» **YOUR TASK**
What lines of the data below hold "Hydrogen"? Show them.

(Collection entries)
- Beta-Alanine + ATP + (R)-Pantoate => AMP + H+ + (R)-Pantothenate + Diphosphate in the cytosol. Pantothenate synthase (EC 6.3.2.1), encoded by WP_089801193.1.
- ATP + (R)-Pantothenate => D-4'-Phosphopantothenate + ADP + H+ in the cytosol. Pantothenate kinase (EC 2.7.1.33), encoded by WP_089803607.1.
- D-4'-Phosphopantothenate + CTP + L-Cysteine => N-((R)-4-Phosphopantothenoyl)-L-cysteine + CMP + H+ + Diphosphate in the cytosol. Phosphopantothenate-cysteine ligase (EC 6.3.2.5), encoded by WP_089799467.1.
- N-((R)-4-Phosphopantothenoyl)-L-cysteine + H+ => CO2 + Pantetheine 4'-phosphate in the cytosol. Phosphopantothenoylcysteine decarboxylase (EC 4.1.1.36), encoded by WP_089799467.1.
- ATP + H+ + Pantetheine 4'-phosphate => Dephospho-CoA + Diphosphate in the cytosol. Pantetheine-phosphate adenylyltransferase (EC 2.7.7.3), encoded by WP_089799364.1.
- ATP + Dephospho-CoA => ADP + CoA + H+ in the cytosol. Dephospho-CoA kinase (EC 2.7.1.24), encoded by WP_089802613.1.
- L-Aspartate + O2 => H+ + Hydrogen peroxide + Iminoaspartate in the cytosol. L-aspartate oxidase (EC 1.4.3.16), encoded by WP_089803597.1.
- Dihydroxyacetone phosphate + Iminoaspartate => 2 H2O + Phosphate + Quinolinate in the cytosol. Quinolinate synthase (EC 2.5.1.72), encoded by WP_089803595.1.
- 2 H+ + 5-Phospho-alpha-D-ribose 1-diphosphate + Quinolinate => CO2 + Nicotinate D-ribonucleotide + Diphosphate in the cytosol. Nicotinate-nucleotide diphosphorylase (carboxylating) (EC 2.4.2.19), encoded by WP_089803596.1.
- Dethiobiotin + 2 Sulfur <=> Biotin + Hydrogen sulfide in the cytosol. Biotin synthase (EC 2.8.1.6), no gene assigned.
- D-Ribulose 5-phosphate => 3,4-dihydroxy-2-butanone 4-phosphate + Formate + H+ in the cytosol. 3,4-Dihydroxy-2-butanone-4-phosphate synthase (EC 4.1.99.12), encoded by WP_089801089.1.
- 4-(1-D-Ribitylamino)-5-aminouracil + 3,4-dihydroxy-2-butanone 4-phosphate => 6,7-Dimethyl-8-(1-D-ribityl)lumazine + 2 H2O + Phosphate in the cytosol. Riboflavin synthase (EC 2.5.1.78), encoded by WP_089801087.1 or (WP_089801087.1 and WP_089801091.1).
- 2 6,7-Dimethyl-8-(1-D-ribityl)lumazine => 4-(1-D-Ribitylamino)-5-aminouracil + Riboflavin in the cytosol. Riboflavin synthase (EC 2.5.1.9), encoded by WP_089801087.1 or (WP_089801087.1 and WP_089801091.1).
- ATP + Riboflavin => ADP + FMN + H+ in the cytosol. Riboflavin kinase (EC 2.7.1.26), encoded by WP_089799656.1.
- ATP + FMN + H+ => FAD + Diphosphate in the cytosol. FMN adenylyltransferase (EC 2.7.7.2), encoded by WP_089799656.1.
- FMN + H+ + NADH => Reduced FMN + NAD+ in the cytosol. FMN reductase (EC 1.5.1.42), encoded by WP_089803695.1.
- H+ + O-Succinylbenzoyl-CoA => 1,4-dihydroxy-2-napthoyl-CoA + H2O in the cytosol. 1,4-dihydroxy-2-napthoyl-CoA synthase, no gene assigned.
- 1,4-dihydroxy-2-napthoyl-CoA + H2O => CoA + 1,4-Dihydroxy-2-naphthoate + H+ in the cytosol. 1,4-dihydroxy-2-napthoyl-CoA thioesterase, encoded by WP_089800022.1.
- 1,4-Dihydroxy-2-naphthoate + All-trans-Octaprenyl diphosphate => 2-Demethylmenaquinone 8 + CO2 + H+ + Diphosphate in the cytosol. 1,4-dihydroxy-2-naphthoate octaprenyltransferase, encoded by WP_089803524.1.
- ATP + GDP => AMP + H+ + Guanosine 3',5'-bis(diphosphate) in the cytosol. GDP diphosphokinase (EC 2.7.6.5), encoded by WP_089801037.1.
- H2O + Guanosine 3',5'-bis(diphosphate) => GDP + Diphosphate in the cytosol. Guanosine-3',5'-bis(diphosphate) 3'-diphosphatase (EC 3.1.7.2), encoded by WP_089801037.1.
- GTP + H2O => 2-Amino-4-hydroxy-6-(erythro-1,2,3-trihydroxypropyl)dihydropteridine triphosphate + Formate + H+ in the cytosol. GTP cyclohydrolase I (EC 3.5.4.16), encoded by WP_089800026.1.
- 2-Amino-4-hydroxy-6-(erythro-1,2,3-trihydroxypropyl)dihydropteridine triphosphate + H2O => Dihydroneopterin monophosphate + H+ + Diphosphate in the cytosol. Dihydroneopterin triphosphate pyrophosphatase (EC 3.6.1.67), encoded by WP_089800981.1 or WP_089801248.1 or WP_089801410.1 or WP_089802220.1.
- Dihydroneopterin monophosphate + H2O => Dihydroneopterin + Phosphate in the cytosol. Dihydroneopterin monophosphate dephosphorylase (EC 3.6.1.-), encoded by WP_089801248.1 or WP_089801410.1.
- Dihydroneopterin <=> 6-hydroxymethyl dihydropterin + Glycolaldehyde in the cytosol. Dihydroneopterin aldolase reversible (EC 4.1.2.25), encoded by WP_089803602.1.
- 6-hydroxymethyl dihydropterin + ATP => 6-hydroxymethyl-dihydropterin pyrophosphate + AMP + H+ in the cytosol. 6-hydroxymethyl-dihydropterin pyrophosphokinase (EC 2.7.6.3), no gene assigned.
- GTP + 3 H2O => 2,5-Diamino-6-(ribosylamino)-4-(3H)-pyrimidinone 5'-phosphate + Formate + 2 H+ + Diphosphate in the cytosol. GTP cyclohydrolase II (25drapp) (EC 3.5.4.25), no gene assigned.
- 2,5-Diamino-6-(ribosylamino)-4-(3H)-pyrimidinone 5'-phosphate + H+ + H2O => 5-Amino-6-(5'-phosphoribosylamino)uracil + Ammonium in the cytosol. Diaminohydroxyphosphoribosylaminopryrimidine deaminase (25drapp) (EC 3.5.4.26), encoded by WP_089801093.1.
- 5-Amino-6-(5'-phosphoribosylamino)uracil + H+ + NADPH => 5-Amino-6-(5'-phosphoribitylamino)uracil + NADP+ in the cytosol. 5-amino-6-(5-phosphoribosylamino)uracil reductase (EC 1.1.1.193), encoded by WP_089801093.1.
- 5-Amino-6-(5'-phosphoribitylamino)uracil + H2O => 4-(1-D-Ribitylamino)-5-aminouracil + Phosphate in the cytosol. Pyrimidine phosphatase (EC 3.1.3.-), no gene assigned.
- ATP + GTP => AMP + Guanosine 3'-diphosphate 5'-triphosphate + H+ in the cytosol. GTP diphosphokinase (EC 2.7.6.5), encoded by WP_089800352.1 or WP_089801037.1 or WP_089801589.1.
- Guanosine 3'-diphosphate 5'-triphosphate + H2O => GTP + Diphosphate in the cytosol. Guanosine 3'-diphosphate 5'-triphosphate 3'-diphosphatase (EC 3.1.7.2), encoded by WP_089801037.1.
- 4-Methyl-5-(2-hydroxyethyl)-thiazole + ATP => 4-Methyl-5-(2-phosphoethyl)-thiazole + ADP + H+ in the cytosol. Hydroxyethylthiazole kinase (EC 2.7.1.50), encoded by WP_089803080.1.
- 2-Methyl-4-amino-5-hydroxymethylpyrimidine diphosphate + 4-Methyl-5-(2-phosphoethyl)-thiazole + H+ => Diphosphate + Thiamin monophosphate in the cytosol. Thiamine-phosphate diphosphorylase (EC 2.5.1.3), encoded by WP_089803078.1.
- ATP + Thiamin monophosphate => ADP + Thiamine diphosphate in the cytosol. Thiamine-phosphate kinase (EC 2.7.4.16), encoded by WP_089803411.1.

» **SOLUTION BELOW**
- L-Aspartate + O2 => H+ + Hydrogen peroxide + Iminoaspartate in the cytosol. L-aspartate oxidase (EC 1.4.3.16), encoded by WP_089803597.1.
- Dethiobiotin + 2 Sulfur <=> Biotin + Hydrogen sulfide in the cytosol. Biotin synthase (EC 2.8.1.6), no gene assigned.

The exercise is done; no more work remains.